= DATA LISTING =
Reaction sequence 14
1. Cob(II)yrinate a,c diamide <=> Adenosyl cobyrinate a,c diamide. Reaction R12184. No gene of this genome is placed on this step.
2. Adenosyl cobyrinate a,c diamide <=> Adenosyl cobyrinate hexaamide. Adenosyl cobyrinate a,c diamide + 4 L-Glutamine + 4 ATP + 4 H2O <=> Adenosyl cobyrinate hexaamide + 4 L-Glutamate + 4 Orthophosphate + 4 ADP (R05225, EC 6.3.5.10). Catalysed by adenosylcobyric acid synthase: AT03_08680.
3. Adenosyl cobyrinate hexaamide <=> Adenosyl cobinamide. Reaction R07302. No gene of this genome is placed on this step.
4. Adenosyl cobinamide <=> Adenosyl cobinamide phosphate. Adenosyl cobinamide + ATP <=> Adenosyl cobinamide phosphate + ADP (R05221, EC 2.7.1.156). Catalysed by adenosylcobinamide kinase / adenosylcobinamide-phosphate guanylyltransferase: cobU (AT03_05720). Alternatively: Adenosyl cobinamide + GTP <=> Adenosyl cobinamide phosphate + GDP (R06558, EC 2.7.1.156). Catalysed by adenosylcobinamide kinase / adenosylcobinamide-phosphate guanylyltransferase: cobU.
5. Adenosyl cobinamide phosphate <=> Adenosine-GDP-cobinamide. Adenosyl cobinamide phosphate + GTP <=> Adenosine-GDP-cobinamide + Diphosphate (R05222, EC 2.7.7.62). Catalysed by adenosylcobinamide kinase / adenosylcobinamide-phosphate guanylyltransferase: cobU.
6. New starting compound: Dimethylbenzimidazole <=> N1-(5-Phospho-alpha-D-ribosyl)-5,6-dimethylbenzimidazole. Nicotinate D-ribonucleotide + Dimethylbenzimidazole <=> Nicotinate + N1-(5-Phospho-alpha-D-ribosyl)-5,6-dimethylbenzimidazole + H+ (R04148, EC 2.4.2.21). Catalysed by nicotinate-nucleotide--dimethylbenzimidazole phosphoribosyltransferase: cobT (AT03_05725), cobT (AT03_08690).
7. N1-(5-Phospho-alpha-D-ribosyl)-5,6-dimethylbenzimidazole <=> alpha-Ribazole. Reaction R04594. No gene of this genome is placed on this step.
8. Adenosine-GDP-cobinamide + alpha-Ribazole <=> Cobamide coenzyme. Cobamide coenzyme + GMP <=> Adenosine-GDP-cobinamide + alpha-Ribazole (R05223, EC 2.7.8.26). Catalysed by adenosylcobinamide-GDP ribazoletransferase: cobS (AT03_08685), cobS (AT03_12025).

= PROBLEM TO SOLVE =
Print exactly the lines of the listing above starting at the line containing "3. Adenosyl cobyrinate" and ending at the line containing "5. Adenosyl cobinamide", both included.

= RESPONSE TO THIS TASK =
3. Adenosyl cobyrinate hexaamide <=> Adenosyl cobinamide. Reaction R07302. No gene of this genome is placed on this step.
4. Adenosyl cobinamide <=> Adenosyl cobinamide phosphate. Adenosyl cobinamide + ATP <=> Adenosyl cobinamide phosphate + ADP (R05221, EC 2.7.1.156). Catalysed by adenosylcobinamide kinase / adenosylcobinamide-phosphate guanylyltransferase: cobU (AT03_05720). Alternatively: Adenosyl cobinamide + GTP <=> Adenosyl cobinamide phosphate + GDP (R06558, EC 2.7.1.156). Catalysed by adenosylcobinamide kinase / adenosylcobinamide-phosphate guanylyltransferase: cobU.
5. Adenosyl cobinamide phosphate <=> Adenosine-GDP-cobinamide. Adenosyl cobinamide phosphate + GTP <=> Adenosine-GDP-cobinamide + Diphosphate (R05222, EC 2.7.7.62). Catalysed by adenosylcobinamide kinase / adenosylcobinamide-phosphate guanylyltransferase: cobU.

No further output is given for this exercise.